• [WHAT IS EXPECTED]:
Of the lines in the data below, write out exactly those from the one holding "- MetG, Methionyl-tRNA" through the one holding "- PheT, Phenylalanyl-tRNA", both included.

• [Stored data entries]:
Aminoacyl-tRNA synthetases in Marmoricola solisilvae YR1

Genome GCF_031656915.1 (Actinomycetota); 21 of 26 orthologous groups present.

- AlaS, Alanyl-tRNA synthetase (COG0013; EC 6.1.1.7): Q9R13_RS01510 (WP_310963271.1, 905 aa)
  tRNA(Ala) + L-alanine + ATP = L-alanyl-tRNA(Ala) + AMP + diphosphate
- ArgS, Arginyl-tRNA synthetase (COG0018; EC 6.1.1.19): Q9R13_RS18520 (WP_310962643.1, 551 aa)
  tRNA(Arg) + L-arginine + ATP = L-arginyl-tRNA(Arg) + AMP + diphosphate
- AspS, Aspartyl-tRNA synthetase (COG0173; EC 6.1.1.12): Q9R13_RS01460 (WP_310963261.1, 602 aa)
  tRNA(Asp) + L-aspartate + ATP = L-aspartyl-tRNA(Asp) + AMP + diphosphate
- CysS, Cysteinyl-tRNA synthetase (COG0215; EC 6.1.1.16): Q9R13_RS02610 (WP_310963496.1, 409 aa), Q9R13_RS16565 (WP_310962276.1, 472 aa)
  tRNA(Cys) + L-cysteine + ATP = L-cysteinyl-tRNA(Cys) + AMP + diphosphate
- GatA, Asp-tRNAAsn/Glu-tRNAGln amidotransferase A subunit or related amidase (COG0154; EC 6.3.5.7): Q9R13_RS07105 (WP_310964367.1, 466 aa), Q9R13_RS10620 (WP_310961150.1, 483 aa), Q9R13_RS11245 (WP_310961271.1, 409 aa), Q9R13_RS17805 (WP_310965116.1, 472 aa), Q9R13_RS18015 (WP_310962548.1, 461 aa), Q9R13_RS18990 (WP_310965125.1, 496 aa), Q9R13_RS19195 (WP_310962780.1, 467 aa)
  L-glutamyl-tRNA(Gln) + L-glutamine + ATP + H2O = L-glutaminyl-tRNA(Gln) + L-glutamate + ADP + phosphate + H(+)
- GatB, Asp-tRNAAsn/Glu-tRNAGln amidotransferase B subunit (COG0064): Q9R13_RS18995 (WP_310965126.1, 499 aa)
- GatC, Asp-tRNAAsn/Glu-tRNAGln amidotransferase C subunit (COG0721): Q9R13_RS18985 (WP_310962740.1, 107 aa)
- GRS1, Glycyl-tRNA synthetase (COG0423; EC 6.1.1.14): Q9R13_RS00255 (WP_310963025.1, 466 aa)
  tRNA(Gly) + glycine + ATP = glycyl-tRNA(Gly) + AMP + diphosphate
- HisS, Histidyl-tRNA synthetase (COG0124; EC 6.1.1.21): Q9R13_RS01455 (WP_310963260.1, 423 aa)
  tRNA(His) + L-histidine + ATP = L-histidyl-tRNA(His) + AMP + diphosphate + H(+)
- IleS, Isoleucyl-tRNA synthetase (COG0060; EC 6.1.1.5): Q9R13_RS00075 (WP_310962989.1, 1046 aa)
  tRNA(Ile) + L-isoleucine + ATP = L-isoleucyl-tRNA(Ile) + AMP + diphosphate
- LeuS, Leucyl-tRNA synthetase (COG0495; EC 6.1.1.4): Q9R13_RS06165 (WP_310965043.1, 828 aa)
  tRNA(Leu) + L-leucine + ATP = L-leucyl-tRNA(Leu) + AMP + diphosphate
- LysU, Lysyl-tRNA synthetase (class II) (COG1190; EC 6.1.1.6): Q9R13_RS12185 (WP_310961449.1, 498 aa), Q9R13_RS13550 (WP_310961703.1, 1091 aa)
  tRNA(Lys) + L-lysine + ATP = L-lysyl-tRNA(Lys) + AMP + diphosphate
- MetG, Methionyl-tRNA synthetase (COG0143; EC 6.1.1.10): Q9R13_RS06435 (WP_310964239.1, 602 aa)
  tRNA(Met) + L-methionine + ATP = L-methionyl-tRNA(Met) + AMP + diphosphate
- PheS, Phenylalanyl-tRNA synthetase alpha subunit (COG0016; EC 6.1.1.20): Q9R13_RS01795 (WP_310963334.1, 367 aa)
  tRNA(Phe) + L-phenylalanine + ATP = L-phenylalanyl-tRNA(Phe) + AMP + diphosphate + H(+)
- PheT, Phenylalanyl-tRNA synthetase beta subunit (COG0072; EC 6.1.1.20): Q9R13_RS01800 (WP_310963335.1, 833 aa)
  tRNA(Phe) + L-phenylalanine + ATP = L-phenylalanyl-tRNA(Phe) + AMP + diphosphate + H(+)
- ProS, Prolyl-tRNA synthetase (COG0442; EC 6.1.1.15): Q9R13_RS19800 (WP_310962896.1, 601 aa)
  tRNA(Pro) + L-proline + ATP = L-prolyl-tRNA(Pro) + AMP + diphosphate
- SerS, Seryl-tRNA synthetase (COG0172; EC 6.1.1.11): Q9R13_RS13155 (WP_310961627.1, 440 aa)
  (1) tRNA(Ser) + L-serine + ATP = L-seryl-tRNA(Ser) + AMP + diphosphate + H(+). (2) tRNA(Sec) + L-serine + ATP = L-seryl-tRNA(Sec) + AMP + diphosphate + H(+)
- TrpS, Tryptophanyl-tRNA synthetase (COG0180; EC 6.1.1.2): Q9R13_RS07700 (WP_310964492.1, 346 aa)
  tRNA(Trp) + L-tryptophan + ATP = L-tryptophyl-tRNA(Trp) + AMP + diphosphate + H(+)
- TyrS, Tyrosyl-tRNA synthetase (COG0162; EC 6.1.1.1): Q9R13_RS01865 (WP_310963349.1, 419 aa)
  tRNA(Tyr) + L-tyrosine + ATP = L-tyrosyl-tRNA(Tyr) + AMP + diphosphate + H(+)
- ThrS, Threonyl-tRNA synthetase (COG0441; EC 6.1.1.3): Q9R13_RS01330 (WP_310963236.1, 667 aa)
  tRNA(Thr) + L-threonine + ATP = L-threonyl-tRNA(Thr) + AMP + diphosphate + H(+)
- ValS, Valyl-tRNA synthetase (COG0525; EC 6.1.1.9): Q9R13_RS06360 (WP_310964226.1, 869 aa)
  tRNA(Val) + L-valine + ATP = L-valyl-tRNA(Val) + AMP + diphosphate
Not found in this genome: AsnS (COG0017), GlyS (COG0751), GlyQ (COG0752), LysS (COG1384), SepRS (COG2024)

• [SOLUTION BELOW]:
- MetG, Methionyl-tRNA synthetase (COG0143; EC 6.1.1.10): Q9R13_RS06435 (WP_310964239.1, 602 aa)
  tRNA(Met) + L-methionine + ATP = L-methionyl-tRNA(Met) + AMP + diphosphate
- PheS, Phenylalanyl-tRNA synthetase alpha subunit (COG0016; EC 6.1.1.20): Q9R13_RS01795 (WP_310963334.1, 367 aa)
  tRNA(Phe) + L-phenylalanine + ATP = L-phenylalanyl-tRNA(Phe) + AMP + diphosphate + H(+)
- PheT, Phenylalanyl-tRNA synthetase beta subunit (COG0072; EC 6.1.1.20): Q9R13_RS01800 (WP_310963335.1, 833 aa)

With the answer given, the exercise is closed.